Source records:
▬▬▬▬▬▬

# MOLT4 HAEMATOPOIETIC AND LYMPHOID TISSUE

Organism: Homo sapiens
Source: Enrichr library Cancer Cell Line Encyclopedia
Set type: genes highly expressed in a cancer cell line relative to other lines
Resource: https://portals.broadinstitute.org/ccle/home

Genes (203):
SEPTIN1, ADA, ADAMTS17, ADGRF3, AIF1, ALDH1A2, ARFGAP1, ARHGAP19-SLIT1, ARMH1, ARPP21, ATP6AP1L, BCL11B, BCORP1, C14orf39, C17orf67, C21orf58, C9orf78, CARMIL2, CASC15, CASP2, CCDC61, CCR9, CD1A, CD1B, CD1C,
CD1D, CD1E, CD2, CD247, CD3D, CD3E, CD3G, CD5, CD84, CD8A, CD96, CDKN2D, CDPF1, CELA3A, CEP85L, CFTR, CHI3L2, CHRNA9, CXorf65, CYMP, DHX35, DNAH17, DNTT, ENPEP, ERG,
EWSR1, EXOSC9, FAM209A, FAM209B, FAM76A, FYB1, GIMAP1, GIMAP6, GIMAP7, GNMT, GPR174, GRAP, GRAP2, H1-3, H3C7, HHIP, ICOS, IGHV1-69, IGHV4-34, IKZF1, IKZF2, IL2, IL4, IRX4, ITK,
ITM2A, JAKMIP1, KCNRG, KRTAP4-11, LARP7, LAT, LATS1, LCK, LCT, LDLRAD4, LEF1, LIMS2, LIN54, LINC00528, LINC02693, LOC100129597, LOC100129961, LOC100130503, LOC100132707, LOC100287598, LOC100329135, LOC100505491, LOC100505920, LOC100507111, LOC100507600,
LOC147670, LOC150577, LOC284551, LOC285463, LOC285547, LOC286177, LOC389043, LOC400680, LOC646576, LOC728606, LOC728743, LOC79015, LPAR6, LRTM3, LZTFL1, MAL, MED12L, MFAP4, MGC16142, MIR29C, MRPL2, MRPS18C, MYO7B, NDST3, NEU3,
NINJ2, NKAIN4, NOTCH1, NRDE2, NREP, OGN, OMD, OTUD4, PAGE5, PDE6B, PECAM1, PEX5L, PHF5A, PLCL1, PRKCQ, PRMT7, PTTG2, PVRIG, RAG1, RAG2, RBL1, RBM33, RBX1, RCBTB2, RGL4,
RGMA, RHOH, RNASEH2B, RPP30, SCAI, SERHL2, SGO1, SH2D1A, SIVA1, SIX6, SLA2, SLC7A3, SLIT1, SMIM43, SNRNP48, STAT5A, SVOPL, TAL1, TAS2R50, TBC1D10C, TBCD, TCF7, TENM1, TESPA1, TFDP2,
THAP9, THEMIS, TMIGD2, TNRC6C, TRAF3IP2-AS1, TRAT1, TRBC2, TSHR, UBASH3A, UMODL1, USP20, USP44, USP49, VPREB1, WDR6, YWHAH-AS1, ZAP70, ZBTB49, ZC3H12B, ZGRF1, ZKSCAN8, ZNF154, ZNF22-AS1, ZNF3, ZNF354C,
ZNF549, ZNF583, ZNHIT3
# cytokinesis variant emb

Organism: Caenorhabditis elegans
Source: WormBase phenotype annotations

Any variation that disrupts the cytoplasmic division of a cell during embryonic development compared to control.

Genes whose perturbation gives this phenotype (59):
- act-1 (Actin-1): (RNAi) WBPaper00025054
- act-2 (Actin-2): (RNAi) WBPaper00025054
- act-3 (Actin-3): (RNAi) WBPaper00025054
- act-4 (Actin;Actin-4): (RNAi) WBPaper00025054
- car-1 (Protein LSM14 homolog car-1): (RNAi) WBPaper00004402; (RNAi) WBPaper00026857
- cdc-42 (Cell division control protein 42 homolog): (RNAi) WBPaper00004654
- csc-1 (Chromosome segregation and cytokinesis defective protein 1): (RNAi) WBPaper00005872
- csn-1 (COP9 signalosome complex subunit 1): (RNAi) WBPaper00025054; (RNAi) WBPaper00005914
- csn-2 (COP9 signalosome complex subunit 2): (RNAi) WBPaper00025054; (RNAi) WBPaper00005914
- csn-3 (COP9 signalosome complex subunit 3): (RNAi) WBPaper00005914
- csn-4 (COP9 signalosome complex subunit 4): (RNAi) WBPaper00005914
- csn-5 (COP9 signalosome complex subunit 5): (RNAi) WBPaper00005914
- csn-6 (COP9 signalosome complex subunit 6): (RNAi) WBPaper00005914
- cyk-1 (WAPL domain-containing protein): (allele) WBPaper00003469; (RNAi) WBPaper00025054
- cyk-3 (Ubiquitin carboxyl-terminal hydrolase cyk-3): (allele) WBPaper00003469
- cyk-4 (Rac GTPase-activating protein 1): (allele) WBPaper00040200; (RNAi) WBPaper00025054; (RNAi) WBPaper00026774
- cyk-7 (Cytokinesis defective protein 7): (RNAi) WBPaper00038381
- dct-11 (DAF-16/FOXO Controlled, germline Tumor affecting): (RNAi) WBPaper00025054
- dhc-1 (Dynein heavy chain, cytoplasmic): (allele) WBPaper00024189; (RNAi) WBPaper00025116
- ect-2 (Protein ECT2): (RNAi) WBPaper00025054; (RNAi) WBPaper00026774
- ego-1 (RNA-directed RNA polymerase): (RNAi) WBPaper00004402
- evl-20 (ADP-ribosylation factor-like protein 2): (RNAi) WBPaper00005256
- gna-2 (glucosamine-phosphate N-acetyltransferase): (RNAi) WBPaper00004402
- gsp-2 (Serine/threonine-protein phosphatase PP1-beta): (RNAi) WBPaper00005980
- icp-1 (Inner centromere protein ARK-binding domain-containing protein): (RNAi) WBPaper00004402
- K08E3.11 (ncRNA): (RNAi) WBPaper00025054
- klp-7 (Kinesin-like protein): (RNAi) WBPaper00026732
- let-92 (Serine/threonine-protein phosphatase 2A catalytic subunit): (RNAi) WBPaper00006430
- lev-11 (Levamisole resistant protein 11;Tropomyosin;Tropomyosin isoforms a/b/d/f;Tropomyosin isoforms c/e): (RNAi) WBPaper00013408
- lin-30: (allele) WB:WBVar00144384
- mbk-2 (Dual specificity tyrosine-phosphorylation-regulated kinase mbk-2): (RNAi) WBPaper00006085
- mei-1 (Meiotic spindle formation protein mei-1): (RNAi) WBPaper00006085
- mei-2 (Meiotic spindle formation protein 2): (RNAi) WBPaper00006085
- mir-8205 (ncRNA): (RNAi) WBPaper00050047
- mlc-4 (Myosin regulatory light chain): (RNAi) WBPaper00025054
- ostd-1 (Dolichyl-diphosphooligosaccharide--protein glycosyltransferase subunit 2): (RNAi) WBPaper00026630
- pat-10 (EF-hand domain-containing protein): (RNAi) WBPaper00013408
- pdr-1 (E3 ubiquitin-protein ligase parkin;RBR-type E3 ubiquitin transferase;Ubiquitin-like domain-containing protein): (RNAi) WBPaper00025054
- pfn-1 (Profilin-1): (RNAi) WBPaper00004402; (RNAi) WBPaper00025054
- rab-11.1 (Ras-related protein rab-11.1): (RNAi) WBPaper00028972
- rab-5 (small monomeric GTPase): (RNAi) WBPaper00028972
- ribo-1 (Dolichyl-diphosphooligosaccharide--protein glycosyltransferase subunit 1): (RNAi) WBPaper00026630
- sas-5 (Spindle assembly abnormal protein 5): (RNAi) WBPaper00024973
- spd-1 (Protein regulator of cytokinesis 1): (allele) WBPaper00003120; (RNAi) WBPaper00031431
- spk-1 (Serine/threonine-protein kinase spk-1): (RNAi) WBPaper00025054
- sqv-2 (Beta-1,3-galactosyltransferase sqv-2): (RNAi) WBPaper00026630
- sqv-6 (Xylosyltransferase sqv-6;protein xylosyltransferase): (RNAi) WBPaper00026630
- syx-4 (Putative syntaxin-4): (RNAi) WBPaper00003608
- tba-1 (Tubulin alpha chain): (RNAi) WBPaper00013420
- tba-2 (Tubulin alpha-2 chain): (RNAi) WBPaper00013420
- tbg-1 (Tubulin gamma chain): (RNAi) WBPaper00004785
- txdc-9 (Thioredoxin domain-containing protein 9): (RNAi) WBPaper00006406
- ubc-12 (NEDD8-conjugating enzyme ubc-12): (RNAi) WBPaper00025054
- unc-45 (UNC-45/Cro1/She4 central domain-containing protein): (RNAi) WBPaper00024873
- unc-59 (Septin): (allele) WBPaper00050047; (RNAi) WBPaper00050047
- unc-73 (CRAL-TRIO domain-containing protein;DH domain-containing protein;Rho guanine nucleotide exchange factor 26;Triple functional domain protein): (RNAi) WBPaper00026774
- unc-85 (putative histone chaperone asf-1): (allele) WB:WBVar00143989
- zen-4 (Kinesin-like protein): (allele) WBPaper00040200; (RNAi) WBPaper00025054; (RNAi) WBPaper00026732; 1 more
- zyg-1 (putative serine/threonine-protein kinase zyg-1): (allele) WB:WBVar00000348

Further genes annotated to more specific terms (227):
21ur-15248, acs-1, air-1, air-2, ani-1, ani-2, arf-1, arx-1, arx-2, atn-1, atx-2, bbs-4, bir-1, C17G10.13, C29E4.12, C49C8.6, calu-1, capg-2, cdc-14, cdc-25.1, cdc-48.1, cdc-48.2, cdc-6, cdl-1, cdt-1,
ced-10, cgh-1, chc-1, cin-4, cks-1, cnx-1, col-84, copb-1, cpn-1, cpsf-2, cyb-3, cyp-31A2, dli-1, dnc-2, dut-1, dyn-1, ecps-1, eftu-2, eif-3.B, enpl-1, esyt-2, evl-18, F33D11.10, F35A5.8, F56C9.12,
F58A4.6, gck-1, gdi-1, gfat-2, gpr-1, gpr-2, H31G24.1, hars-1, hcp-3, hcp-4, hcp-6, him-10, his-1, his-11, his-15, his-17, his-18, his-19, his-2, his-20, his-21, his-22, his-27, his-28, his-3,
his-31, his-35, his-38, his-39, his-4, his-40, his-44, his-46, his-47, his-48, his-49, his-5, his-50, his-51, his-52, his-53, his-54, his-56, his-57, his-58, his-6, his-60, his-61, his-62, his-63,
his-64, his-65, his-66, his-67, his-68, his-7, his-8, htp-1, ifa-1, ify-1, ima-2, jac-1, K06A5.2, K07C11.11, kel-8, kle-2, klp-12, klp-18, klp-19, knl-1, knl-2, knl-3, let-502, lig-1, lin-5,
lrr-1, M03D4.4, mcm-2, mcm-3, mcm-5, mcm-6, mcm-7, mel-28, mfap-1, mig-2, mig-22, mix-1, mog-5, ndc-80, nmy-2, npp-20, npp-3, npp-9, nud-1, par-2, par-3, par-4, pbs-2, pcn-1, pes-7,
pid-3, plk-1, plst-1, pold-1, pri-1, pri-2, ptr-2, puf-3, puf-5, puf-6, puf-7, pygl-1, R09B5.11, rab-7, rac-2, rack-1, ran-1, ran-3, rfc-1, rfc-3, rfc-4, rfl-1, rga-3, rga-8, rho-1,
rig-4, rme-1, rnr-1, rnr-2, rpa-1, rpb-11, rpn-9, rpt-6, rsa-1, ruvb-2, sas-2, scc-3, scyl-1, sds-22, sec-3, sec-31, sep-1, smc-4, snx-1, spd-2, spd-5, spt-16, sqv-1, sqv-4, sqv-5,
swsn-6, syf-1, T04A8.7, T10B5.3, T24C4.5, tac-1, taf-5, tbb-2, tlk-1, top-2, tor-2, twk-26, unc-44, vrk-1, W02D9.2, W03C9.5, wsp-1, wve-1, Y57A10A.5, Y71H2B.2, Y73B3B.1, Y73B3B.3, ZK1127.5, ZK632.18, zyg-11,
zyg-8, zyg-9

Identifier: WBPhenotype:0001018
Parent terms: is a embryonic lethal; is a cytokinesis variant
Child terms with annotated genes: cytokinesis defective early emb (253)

▬▬▬▬▬▬

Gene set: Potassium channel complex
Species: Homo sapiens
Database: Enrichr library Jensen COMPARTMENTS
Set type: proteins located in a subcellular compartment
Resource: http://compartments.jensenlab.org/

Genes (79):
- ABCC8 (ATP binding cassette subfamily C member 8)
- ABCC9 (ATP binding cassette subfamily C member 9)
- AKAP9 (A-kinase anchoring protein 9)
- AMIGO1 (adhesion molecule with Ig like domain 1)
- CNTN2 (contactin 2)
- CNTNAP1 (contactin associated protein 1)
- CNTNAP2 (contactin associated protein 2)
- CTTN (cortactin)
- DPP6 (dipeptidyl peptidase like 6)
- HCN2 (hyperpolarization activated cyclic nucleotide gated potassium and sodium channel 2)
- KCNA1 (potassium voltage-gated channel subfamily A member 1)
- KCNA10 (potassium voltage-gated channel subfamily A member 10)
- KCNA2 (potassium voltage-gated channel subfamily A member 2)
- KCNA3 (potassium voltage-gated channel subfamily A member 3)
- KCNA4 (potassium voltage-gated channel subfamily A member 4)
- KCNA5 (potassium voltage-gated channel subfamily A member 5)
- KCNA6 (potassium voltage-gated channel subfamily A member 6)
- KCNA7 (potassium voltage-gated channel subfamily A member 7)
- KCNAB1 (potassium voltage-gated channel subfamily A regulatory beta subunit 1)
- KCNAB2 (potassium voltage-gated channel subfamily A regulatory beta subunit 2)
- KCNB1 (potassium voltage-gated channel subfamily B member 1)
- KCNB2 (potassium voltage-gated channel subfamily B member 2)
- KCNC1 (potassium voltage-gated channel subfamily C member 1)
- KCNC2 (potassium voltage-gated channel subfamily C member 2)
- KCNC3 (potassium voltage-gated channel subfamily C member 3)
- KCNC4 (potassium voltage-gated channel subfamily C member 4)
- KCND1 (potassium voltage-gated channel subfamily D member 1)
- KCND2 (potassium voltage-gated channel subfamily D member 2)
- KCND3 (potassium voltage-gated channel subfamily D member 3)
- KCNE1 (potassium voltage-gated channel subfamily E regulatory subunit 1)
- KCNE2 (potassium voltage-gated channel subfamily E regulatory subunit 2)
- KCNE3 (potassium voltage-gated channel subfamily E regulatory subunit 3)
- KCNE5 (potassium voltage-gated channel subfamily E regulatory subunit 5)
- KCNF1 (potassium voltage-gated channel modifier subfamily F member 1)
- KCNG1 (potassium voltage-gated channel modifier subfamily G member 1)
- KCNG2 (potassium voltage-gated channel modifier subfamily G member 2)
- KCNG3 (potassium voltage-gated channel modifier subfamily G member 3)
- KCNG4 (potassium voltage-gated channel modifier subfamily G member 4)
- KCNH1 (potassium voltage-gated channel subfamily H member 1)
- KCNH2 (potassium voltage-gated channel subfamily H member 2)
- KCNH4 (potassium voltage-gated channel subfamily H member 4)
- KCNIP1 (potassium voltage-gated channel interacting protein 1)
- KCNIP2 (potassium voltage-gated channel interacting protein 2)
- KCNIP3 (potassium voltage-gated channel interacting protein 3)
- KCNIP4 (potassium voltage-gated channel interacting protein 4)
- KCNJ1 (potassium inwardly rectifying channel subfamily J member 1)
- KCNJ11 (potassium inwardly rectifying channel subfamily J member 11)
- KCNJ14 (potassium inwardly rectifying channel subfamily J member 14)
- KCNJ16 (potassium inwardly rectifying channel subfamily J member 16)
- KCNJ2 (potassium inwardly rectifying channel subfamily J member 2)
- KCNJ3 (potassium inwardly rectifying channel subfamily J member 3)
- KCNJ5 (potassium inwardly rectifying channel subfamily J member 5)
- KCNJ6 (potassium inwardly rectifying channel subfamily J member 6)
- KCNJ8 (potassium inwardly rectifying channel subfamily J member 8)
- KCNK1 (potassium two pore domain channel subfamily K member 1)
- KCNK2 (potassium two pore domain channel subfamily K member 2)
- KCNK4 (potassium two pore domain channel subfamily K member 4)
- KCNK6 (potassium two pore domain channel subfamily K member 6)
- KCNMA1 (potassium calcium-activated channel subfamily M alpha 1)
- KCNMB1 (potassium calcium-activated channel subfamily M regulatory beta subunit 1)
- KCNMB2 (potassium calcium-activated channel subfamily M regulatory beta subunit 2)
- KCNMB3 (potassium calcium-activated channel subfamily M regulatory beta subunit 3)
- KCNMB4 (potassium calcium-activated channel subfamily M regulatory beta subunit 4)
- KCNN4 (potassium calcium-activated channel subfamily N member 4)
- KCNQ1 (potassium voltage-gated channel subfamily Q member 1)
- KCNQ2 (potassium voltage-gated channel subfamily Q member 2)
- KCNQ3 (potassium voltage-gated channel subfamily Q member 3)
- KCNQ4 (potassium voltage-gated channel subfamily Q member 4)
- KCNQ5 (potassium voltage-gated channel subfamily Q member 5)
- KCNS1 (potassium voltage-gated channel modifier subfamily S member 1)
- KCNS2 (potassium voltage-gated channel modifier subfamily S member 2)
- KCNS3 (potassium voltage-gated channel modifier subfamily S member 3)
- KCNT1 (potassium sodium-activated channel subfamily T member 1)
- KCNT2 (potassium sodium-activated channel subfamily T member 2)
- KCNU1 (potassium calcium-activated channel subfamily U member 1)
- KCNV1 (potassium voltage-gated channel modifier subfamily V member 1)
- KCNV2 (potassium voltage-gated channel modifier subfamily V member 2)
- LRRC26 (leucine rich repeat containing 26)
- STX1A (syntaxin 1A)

▬▬▬▬▬▬

_Work to be completed_: Among the entries above, copy exactly only the lines starting with the one containing "- KCNV2 (potassium" and going through the one containing "- STX1A (syntaxin 1A)", both ends included.

_Written solution_:
- KCNV2 (potassium voltage-gated channel modifier subfamily V member 2)
- LRRC26 (leucine rich repeat containing 26)
- STX1A (syntaxin 1A)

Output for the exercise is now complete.